对她,那可就很坏了。
沈晞咬牙,故意问:“那您呢?为什么不喜欢过生辰?”
果然,谢呈衍眉尖轻轻一挑,似乎没想到她会问起这样的问题,面色微沉。
扳回一局。
沈晞也没想真听他回答什么,她没兴致刺探谢呈衍的私事,这样问不过是为小小满足自己的私心,一点稍显幼稚的报复罢了。
心满意足地吐出一口气,可还没呼到底,谢呈衍居然开了口。
语气颇为郑重,不似有假,唯独错开了视线。
“下次吧,等下次我生辰的时候再告诉你。”
谢呈衍点到即止,不再继续下去,转而问她:“还要再学吗?”
沈晞思忖后,点点头。
她常看谢闻朗跑马,兴起时也被带上马背试过几次,最喜欢那般冷风拂面之感,疾风自脸颊双侧擦过,一时间,耳边只余猎猎风声。
从前不学是无人教她,今日由谢呈衍亲自来当这个先生,忽略她自己的龃龉心思,合该是个很好的机会。

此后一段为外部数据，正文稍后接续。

Organism: Homo sapiens

Regulation collected from pathway and interaction resources:
1. CTNNB1 (Catenin beta-1) induces transcription of [this gene product] [TFactS; PMID 12782598]
2. hsa-miR-125b targets the mRNA of [this gene product] [miRecords; PMID 18056640]

Intercellular roles and location: cell surface, extracellular, plasma membrane, plasma membrane transmembrane, receptor, transmembrane

Target: TSPAN8
Identifier: P19075
Protein name: Tetraspanin-8
MNXR155487: Diacylglycerol acylhydrolase (22:6(4Z,7Z,10Z,13Z,16Z,19Z)/18:0)

Reaction: 1,2-Diacyl-sn-glycerol(22:6(4Z,7Z,10Z,13Z,16Z,19Z)/18:0) + H2O = 1-acylglycerol (22:6(4Z,7Z,10Z,13Z,16Z,19Z)) + octadecanoate
Not balanced or not checked.
Compounds:
- 1,2-Diacyl-sn-glycerol(22:6(4Z,7Z,10Z,13Z,16Z,19Z)/18:0) (MNXM1091579; biggM:12dgr226n3180)
- H2O (WATER; mnx:WATER), H2O, charge 0, SMILES [H]O[H]
- 1-acylglycerol (22:6(4Z,7Z,10Z,13Z,16Z,19Z)) (MNXM1093337; biggM:mag226n3)
- octadecanoate (MNXM236; chebi:25629), C18H35O2, charge -1, SMILES CCCCCCCCCCCCCCCCCC(=O)[O-]

The same reaction in each source database:
- BiGG DAGAH_DHA_STC_c (Diacylglycerol acylhydrolase (22:6(4Z,7Z,10Z,13Z,16Z,19Z)/18:0)): H+ + Octadecanoate (n-C18:0) + 1-acylglycerol (22:6(4Z,7Z,10Z,13Z,16Z,19Z)) = H2O H2O + 1,2-Diacyl-sn-glycerol(22:6(4Z,7Z,10Z,13Z,16Z,19Z)/18:0)
- CoA + FAD + H2O + NAD+ + pentanoyl-CoA => acetyl-CoA + FADH2 + H+ + NADH + propanoyl-CoA in the mitochondria. Fatty Acid Beta Oxidation (C5->C3), Mitochondrial, encoded by ACADS and ECHS1 and HADH and ACAA2. PMID 10200137. MetaNetX MNXR157401.
- (4Z,7Z,10Z,13Z,16Z)-docosapentaenoyl-CoA + FAD => FADH2 + 2,4,7,10,13,16-docosahexenoyl-CoA in the mitochondria. Fatty Acid Beta Oxidation (C22:5->C22:6), Mitochondrial (EC 1.3.8.-), encoded by ACADVL. PMID 17374501. MetaNetX MNXR157388.
- H+ + NADPH + 2,4,7,10,13,16-docosahexenoyl-CoA => NADP+ + 3,7,10,13,16-docosapentenoyl-CoA in the mitochondria. Fatty Acid Beta Oxidation (C22:6->C22:5), Mitochondrial (EC 1.3.1.124), encoded by DECR1. PMID 7818482. MetaNetX MNXR157392.
- 3,7,10,13,16-docosapentenoyl-CoA => (2E,7Z,10Z,13Z,16Z)-docosapentaenoyl-CoA in the mitochondria. Isomerization (C22:5), Mitochondrial (EC 5.3.3.8), encoded by ECI1. PMID 15351645. MetaNetX MNXR157390.
- (2E,7Z,10Z,13Z,16Z)-docosapentaenoyl-CoA + CoA + H2O + NAD+ => acetyl-CoA + arachidonoyl-CoA + H+ + NADH in the mitochondria. Fatty Acid Beta Oxidation (C22:5->C20:4), Mitochondrial, encoded by HADHA and HADHB. PMID 20195903, 20490924, 17143551. MetaNetX MNXR157387.
- (4Z,7Z,10Z,13Z,16Z,19Z)-docosahexaenoyl-CoA + FAD => FADH2 + 2,4,7,10,13,16,19-docosaheptenoyl-CoA in the mitochondria. Fatty Acid Beta Oxidation (C22:6->C22:7), Mitochondrial (EC 1.3.8.-), encoded by ACADVL. PMID 17374501. MetaNetX MNXR204790.
- H+ + NADPH + 2,4,7,10,13,16,19-docosaheptenoyl-CoA => NADP+ + 3,7,10,13,16,19-docosahexenoyl-CoA in the mitochondria. Fatty Acid Beta Oxidation (C22:7->C22:6), Mitochondrial (EC 1.3.1.124), encoded by DECR1. PMID 7818482. MetaNetX MNXR204791.
- 3,7,10,13,16,19-docosahexenoyl-CoA => 2,7,10,13,16,19-docosahexenoyl-CoA in the mitochondria. Isomerization (C22:6), Mitochondrial (EC 5.3.3.8), encoded by ECI1. PMID 15351645. MetaNetX MNXR157394.
- CoA + H2O + NAD+ + 2,7,10,13,16,19-docosahexenoyl-CoA => (5Z,8Z,11Z,14Z,17Z)-eicosapentaenoyl-CoA + acetyl-CoA + H+ + NADH in the mitochondria. Fatty Acid Beta Oxidation (C22:6->C20:5), Mitochondrial, encoded by ACADVL and HADHA and HADHB. PMID 20195903, 20490924, 17143551. MetaNetX MNXR157391.
- (15Z)-tetracosenoyl-CoA + CoA + FAD + H2O + NAD+ => acetyl-CoA + FADH2 + H+ + NADH + 13-docosenoyl-CoA in the peroxisome. Fatty Acid Beta Oxidation (C24:1->C22:1), Peroxisomal, encoded by ACOX1 and HSD17B4 and (ACAA1 or SCP2). PMID 20626744.
- CoA + FAD + H2O + NAD+ + 13-docosenoyl-CoA => acetyl-CoA + FADH2 + H+ + NADH + 11-eicosenoyl-CoA in the peroxisome. Fatty Acid Beta Oxidation (C22:1->C20:1), Peroxisomal, encoded by ACOX1 and (HSD17B4 or EHHADH) and (ACAA1 or SCP2). PMID 20626744.
- CoA + FAD + H2O + NAD+ + 11-eicosenoyl-CoA => acetyl-CoA + FADH2 + H+ + NADH + 9-octadecenoyl-CoA in the peroxisome. Fatty Acid Beta Xoidation (C20:1->C18:1), Peroxisomal, encoded by ACOX1 and (HSD17B4 or EHHADH) and (ACAA1 or SCP2). PMID 20626744, 3821403.
- CoA + FAD + H2O + NAD+ + 9-octadecenoyl-CoA => 7-hexadecenoyl-CoA + acetyl-CoA + FADH2 + H+ + NADH in the peroxisome. Fatty Acid Beta Xoidation (C18:1->C16:1), Peroxisomal, encoded by ACOX1 and (HSD17B4 or EHHADH) and (ACAA1 or SCP2). PMID 10709653, 11296696, 11330072, 16766224, 3821403.
- 7-hexadecenoyl-CoA + CoA + FAD + H2O + NAD+ => 5-tetradecenoyl-CoA + acetyl-CoA + FADH2 + H+ + NADH in the peroxisome. Fatty Acid Beta Xoidation (C16:1->C14:1), Peroxisomal, encoded by ACOX1 and (HSD17B4 or EHHADH) and (ACAA1 or SCP2). PMID 10709653, 11296696, 11330072, 16766224.
- 5-tetradecenoyl-CoA + CoA + FAD + H2O + NAD+ => (3Z)-dodecenoyl-CoA + acetyl-CoA + FADH2 + H+ + NADH in the peroxisome. Fatty Acid Beta Xoidation (C14:1->C12:1), Peroxisomal, encoded by ACOX1 and (HSD17B4 or EHHADH) and (ACAA1 or SCP2). PMID 10709653, 11296696, 11330072, 16766224.
- 3-methylcrotonyl-CoA + H2O => 3-hydroxyisovaleryl-CoA in the mitochondria. Fatty Acid Beta Oxidation (C5->C5Oh), Mitochondrial (EC 4.2.1.-), encoded by AUH. PMID 8582058. Rhea 31081; KEGG R04137; MetaNetX MNXR190216.
- 3-hydroxyisovaleryl-CoA [mitochondria] <=> 3-hydroxyisovaleryl-CoA [cytosol]. Transport of 3-Hydroxyisovalerylcoa from Mitochondria into the Cytosol, encoded by DBI. PMID 20511713, 11859412, 16908521, 8001684. MetaNetX MNXR158232.
- CoA + FAD + H2O + NAD+ + 4,8-dimethylnonanoyl-CoA => acetyl-CoA + FADH2 + H+ + NADH + 2,6-dimethylheptanoyl-CoA in the mitochondria. Fatty Acid Beta Oxidation (C9Br->C7Br), Mitochondrial, encoded by ACADM. PMID 9469587, 9714723, 11591435. MetaNetX MNXR99272.
- (6Z,9Z)-octadecadienoyl-CoA + CoA + FAD + H2O + NAD+ => acetyl-CoA + FADH2 + H+ + NADH + trans7,10-hexadecadienoyl-CoA in the mitochondria. Fatty Acid Beta Oxidation Trans (C18:2->C16:2), Mitochondrial, encoded by ACADVL and HADHA and HADHB. PMID 20195903, 20490924, 17143551.
- FAD + H2O + trans7,10-hexadecadienoyl-CoA => FADH2 + 3-hydroxy trans7,10-hexadecadienoyl-CoA in the mitochondria. Fatty Acid Beta Oxidation (C16:2->C16:2Oh), Mitochondrial, encoded by ACADVL and HADHA. PMID 21281499.
- 3-hydroxy trans7,10-hexadecadienoyl-CoA [mitochondria] <=> 3-hydroxy trans7,10-hexadecadienoyl-CoA [cytosol]. transport of 3-hydroxy trans7,10-hexadecadienoyl-CoA (mitochondria to cytosol), encoded by DBI. PMID 20511713, 11859412, 16908521, 8001684. MetaNetX MNXR155000.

掌握技巧后,沈晞上手很快,短短一个时辰就已经可以和追云和平相处,绕着空地小跑。
“喜欢骑马?”
待日落西斜,沈晞终于翻下马背,一落地便听谢呈衍这样问。
他是常年在马背上征战沙场的将军,骑马对他而言早已习以为常,可对她,却实在难得,他自然不懂自己的心情。
沈晞也不遮瞒:“嗯!很早之前就想了。”
“除了骑马,还想学什么?”
他挽上马缰,从容将追云往自己面前带了带,只像闲聊时随意提了一嘴。
沈晞没在意,只应道:“唔,往后若有机会,或许可以学一学凫水。”
这话虽随口所答,却也不算假,她的娘亲最善水性,可偏偏沈晞自己是个旱鸭子。
谢呈衍看向她,沈晞刚刚跑完马,脸颊酡红,鬓角渗出细汗,娇艳得动人心魄。
他喉头轻轻滚了下。
“那便往后再说。”
*
天色见晚,谢闻朗仍玩得兴起不肯罢休,沈晞只好先一步辞别,回了沈府。
才进大门,她就被错步而来的沈婉伸手挡住去路。
“姐姐这是去哪里了?”
“我今日有约,出府……”
沈婉面色不善:“姐姐的约可真多,只是这样不避嫌,沈府的清誉怕是要被姐姐败光了。”
闻言,沈晞尚存的好心情瞬间偃旗息鼓。
清誉?
空守着清誉有什么用,她若没能抓住谢闻朗这根救命稻草,估计早已被沈府吃得连骨头都不剩。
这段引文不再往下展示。